TASK TO CARRY OUT: Find the number of lines below in which the word "microtubule" appears, and write that number only.

EXERCISE MATERIALS:

microtubule anchoring at centrosome
Bos taurus, Gene Ontology annotations

Any process in which a microtubule is maintained in a specific location in a cell by attachment to a centrosome.

Identifier: GO:0034454
Parent terms: is a microtubule anchoring at microtubule organizing center
Aspect: biological process
Evidence codes: IBA biological aspect of ancestor; IEA electronic annotation; ISS sequence or structural similarity

Genes annotated directly (5):
- NIN (ninein): involved in, IEA
- CEP19 (centrosomal protein 19): involved in, ISS; IBA; IEA
- PCM1 (pericentriolar material 1): involved in, IEA; IBA
- MAP1S (microtubule associated protein 1S): involved in, IEA
- CCDC68 (coiled-coil domain containing 68): involved in, IBA; IEA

WRITTEN SOLUTION: 4